— Problem to work on —
Copy each line that contains the string "particle", taking them from the material.

——————————

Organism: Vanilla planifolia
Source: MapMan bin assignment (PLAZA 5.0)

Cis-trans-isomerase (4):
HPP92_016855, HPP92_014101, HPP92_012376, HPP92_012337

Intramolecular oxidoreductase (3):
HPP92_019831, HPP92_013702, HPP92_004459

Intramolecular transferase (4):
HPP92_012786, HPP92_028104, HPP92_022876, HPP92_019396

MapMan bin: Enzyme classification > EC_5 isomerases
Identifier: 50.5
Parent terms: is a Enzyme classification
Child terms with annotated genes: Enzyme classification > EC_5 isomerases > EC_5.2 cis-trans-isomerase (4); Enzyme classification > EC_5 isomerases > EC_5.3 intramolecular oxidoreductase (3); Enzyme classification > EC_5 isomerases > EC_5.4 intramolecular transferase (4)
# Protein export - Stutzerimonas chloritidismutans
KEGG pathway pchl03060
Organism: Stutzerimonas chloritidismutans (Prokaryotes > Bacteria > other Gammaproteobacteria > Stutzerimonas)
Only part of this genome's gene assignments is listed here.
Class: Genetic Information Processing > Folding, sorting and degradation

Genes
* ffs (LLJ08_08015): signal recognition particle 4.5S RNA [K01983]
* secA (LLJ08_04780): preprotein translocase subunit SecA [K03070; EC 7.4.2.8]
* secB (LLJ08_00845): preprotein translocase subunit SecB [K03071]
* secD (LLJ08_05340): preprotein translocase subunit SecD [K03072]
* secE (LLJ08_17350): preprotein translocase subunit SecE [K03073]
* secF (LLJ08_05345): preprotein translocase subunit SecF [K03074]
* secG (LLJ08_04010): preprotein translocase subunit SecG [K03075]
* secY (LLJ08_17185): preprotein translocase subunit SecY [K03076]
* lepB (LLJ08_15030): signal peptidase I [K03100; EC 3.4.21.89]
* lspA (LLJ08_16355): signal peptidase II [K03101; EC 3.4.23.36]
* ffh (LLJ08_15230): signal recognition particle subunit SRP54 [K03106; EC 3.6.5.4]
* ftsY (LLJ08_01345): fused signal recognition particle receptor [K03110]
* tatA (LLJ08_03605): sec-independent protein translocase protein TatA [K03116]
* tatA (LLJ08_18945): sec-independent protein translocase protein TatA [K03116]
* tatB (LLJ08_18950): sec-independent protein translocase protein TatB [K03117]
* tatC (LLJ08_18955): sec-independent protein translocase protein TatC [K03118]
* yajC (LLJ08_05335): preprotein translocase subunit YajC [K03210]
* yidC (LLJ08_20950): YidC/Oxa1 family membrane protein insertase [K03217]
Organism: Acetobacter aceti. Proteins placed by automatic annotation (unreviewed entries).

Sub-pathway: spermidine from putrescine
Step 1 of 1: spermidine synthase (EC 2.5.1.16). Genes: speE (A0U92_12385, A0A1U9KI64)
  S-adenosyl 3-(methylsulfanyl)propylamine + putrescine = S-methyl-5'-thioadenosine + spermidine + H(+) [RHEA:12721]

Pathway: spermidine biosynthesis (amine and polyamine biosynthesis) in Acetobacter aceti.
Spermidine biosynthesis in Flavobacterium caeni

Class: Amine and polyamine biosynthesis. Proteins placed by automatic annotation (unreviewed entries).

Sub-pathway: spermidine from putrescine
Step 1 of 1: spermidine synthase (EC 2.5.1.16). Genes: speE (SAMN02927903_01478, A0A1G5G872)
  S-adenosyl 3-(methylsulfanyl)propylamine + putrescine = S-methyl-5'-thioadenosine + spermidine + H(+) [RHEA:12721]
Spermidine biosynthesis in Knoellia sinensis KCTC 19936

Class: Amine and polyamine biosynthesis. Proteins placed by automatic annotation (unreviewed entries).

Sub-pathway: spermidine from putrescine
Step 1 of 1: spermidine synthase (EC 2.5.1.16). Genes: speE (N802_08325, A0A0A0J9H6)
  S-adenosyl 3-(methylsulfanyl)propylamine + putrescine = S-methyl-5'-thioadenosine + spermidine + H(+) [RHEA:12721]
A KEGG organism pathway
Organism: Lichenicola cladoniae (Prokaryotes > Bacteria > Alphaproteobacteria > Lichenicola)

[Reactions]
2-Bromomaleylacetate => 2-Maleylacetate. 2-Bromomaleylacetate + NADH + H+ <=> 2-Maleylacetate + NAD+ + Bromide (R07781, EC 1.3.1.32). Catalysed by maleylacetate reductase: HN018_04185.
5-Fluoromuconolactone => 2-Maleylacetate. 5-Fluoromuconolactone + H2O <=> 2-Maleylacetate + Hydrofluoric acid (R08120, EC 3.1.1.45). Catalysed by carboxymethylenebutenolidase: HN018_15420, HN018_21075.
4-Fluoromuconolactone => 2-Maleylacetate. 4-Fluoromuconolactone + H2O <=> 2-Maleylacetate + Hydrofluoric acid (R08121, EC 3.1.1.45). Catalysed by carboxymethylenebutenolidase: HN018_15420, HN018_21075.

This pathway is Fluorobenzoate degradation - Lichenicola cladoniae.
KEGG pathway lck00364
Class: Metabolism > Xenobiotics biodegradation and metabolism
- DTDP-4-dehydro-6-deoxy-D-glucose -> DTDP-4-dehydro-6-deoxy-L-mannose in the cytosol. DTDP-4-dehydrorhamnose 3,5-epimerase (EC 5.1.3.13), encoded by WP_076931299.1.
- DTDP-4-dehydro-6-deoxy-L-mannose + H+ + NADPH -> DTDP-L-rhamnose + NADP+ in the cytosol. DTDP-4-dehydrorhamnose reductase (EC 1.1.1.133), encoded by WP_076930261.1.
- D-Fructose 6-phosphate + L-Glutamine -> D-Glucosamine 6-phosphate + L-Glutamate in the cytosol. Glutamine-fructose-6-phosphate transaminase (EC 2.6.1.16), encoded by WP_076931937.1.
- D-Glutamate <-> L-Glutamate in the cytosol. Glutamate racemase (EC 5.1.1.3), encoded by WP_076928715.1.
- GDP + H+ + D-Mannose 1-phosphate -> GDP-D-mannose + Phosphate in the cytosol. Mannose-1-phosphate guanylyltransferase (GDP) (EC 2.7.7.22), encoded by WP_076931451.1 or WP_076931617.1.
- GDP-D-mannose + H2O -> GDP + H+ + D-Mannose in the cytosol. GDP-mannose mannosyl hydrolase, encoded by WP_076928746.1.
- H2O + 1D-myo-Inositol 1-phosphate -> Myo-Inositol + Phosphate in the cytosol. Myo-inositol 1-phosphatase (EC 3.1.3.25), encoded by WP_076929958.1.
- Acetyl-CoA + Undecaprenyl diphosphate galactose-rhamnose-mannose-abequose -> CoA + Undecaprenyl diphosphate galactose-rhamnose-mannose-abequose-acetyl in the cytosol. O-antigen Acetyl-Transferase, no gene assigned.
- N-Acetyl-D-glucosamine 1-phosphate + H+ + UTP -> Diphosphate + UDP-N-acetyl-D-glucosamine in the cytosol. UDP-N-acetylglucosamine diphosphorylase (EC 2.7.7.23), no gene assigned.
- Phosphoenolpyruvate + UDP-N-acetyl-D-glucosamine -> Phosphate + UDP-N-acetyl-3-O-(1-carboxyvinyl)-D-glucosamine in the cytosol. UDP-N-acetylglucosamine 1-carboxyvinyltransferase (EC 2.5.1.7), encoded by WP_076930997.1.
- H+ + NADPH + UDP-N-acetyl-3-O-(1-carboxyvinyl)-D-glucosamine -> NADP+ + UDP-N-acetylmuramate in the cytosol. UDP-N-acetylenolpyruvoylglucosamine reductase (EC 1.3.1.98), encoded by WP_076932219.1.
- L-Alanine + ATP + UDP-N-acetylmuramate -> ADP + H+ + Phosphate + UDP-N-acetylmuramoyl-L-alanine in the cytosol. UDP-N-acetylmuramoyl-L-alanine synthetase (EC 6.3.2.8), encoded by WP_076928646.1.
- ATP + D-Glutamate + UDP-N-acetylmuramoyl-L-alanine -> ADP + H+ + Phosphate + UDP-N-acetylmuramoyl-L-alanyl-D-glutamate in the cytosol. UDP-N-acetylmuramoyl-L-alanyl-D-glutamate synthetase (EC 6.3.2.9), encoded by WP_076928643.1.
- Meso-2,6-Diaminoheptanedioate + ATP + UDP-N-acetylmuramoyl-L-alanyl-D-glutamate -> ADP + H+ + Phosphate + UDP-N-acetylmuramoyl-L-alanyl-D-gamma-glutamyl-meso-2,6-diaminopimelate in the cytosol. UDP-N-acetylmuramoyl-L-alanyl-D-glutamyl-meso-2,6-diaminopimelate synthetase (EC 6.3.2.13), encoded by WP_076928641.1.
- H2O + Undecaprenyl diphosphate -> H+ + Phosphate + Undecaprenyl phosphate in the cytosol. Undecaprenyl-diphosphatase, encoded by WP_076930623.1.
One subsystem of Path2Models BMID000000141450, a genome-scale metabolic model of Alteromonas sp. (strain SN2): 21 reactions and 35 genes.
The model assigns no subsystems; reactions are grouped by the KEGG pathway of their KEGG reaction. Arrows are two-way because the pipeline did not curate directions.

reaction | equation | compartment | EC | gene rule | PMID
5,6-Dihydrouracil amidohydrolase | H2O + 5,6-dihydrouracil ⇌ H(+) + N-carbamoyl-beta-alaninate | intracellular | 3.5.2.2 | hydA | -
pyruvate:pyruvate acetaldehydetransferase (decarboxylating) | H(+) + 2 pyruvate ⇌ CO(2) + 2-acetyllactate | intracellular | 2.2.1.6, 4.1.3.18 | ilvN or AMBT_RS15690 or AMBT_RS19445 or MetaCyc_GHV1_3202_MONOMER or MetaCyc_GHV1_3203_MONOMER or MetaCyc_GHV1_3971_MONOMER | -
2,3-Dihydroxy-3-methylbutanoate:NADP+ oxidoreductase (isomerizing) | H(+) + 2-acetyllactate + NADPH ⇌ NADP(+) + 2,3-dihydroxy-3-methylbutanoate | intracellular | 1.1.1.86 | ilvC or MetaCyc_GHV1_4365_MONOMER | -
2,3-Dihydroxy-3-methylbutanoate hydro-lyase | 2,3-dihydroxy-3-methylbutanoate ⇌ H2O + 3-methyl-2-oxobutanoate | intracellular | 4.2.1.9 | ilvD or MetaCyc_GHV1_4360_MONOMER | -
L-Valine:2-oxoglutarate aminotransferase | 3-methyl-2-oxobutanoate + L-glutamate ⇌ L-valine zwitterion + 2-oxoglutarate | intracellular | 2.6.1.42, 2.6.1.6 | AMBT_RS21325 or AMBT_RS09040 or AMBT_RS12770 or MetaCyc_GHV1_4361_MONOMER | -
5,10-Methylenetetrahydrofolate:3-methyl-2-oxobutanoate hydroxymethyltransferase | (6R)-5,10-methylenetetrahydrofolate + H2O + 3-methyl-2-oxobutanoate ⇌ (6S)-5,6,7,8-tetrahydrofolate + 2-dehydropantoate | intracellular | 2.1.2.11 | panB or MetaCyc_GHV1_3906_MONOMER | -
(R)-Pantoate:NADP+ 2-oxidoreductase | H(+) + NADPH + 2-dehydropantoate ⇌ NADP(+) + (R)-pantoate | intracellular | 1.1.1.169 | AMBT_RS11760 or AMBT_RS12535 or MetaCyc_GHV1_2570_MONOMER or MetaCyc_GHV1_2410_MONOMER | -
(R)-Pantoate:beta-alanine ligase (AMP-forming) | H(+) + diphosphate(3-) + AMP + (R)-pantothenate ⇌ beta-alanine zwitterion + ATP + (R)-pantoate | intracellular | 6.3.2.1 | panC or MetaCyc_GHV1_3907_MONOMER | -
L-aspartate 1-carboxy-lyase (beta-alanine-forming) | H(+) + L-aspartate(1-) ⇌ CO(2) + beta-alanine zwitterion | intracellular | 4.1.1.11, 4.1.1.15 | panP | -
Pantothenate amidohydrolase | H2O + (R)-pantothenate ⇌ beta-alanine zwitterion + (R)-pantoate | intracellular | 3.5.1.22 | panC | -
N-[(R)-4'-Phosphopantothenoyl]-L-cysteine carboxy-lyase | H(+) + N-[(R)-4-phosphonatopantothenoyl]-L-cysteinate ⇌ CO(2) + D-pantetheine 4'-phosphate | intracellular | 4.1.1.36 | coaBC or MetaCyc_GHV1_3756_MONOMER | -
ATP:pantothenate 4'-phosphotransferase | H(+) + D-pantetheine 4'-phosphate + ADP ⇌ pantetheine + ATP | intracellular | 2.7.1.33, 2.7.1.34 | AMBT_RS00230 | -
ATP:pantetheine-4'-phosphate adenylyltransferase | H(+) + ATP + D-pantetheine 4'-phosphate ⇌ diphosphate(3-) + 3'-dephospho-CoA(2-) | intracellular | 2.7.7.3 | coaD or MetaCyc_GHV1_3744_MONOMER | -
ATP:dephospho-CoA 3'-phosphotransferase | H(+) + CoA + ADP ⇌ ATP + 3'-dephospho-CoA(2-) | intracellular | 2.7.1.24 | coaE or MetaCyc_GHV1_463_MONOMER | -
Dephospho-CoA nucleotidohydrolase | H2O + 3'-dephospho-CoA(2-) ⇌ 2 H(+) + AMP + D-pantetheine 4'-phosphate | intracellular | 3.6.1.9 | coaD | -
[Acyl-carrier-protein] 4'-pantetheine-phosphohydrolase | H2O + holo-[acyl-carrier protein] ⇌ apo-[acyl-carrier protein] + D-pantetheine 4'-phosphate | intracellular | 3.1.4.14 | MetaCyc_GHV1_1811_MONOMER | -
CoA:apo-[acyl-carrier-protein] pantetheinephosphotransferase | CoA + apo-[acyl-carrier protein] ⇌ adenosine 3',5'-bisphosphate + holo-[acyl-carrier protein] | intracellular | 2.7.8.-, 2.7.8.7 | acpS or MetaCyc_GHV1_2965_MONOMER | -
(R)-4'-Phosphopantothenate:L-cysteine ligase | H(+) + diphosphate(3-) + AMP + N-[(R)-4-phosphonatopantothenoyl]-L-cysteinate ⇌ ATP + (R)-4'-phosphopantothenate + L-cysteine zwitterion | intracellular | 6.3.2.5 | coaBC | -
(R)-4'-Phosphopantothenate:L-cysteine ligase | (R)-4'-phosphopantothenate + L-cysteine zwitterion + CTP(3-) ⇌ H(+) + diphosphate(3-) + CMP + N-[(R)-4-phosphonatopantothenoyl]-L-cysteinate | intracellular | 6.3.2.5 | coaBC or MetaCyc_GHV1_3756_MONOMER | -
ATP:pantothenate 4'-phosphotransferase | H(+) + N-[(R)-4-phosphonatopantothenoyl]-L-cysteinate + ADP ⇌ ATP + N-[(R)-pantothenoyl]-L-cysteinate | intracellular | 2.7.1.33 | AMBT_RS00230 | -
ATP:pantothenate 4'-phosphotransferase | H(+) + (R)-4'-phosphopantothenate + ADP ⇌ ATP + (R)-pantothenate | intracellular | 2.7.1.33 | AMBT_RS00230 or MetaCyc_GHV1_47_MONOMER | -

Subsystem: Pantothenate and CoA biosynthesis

——————————

— Task answer —
* ffs (LLJ08_08015): signal recognition particle 4.5S RNA [K01983]
* ffh (LLJ08_15230): signal recognition particle subunit SRP54 [K03106; EC 3.6.5.4]
* ftsY (LLJ08_01345): fused signal recognition particle receptor [K03110]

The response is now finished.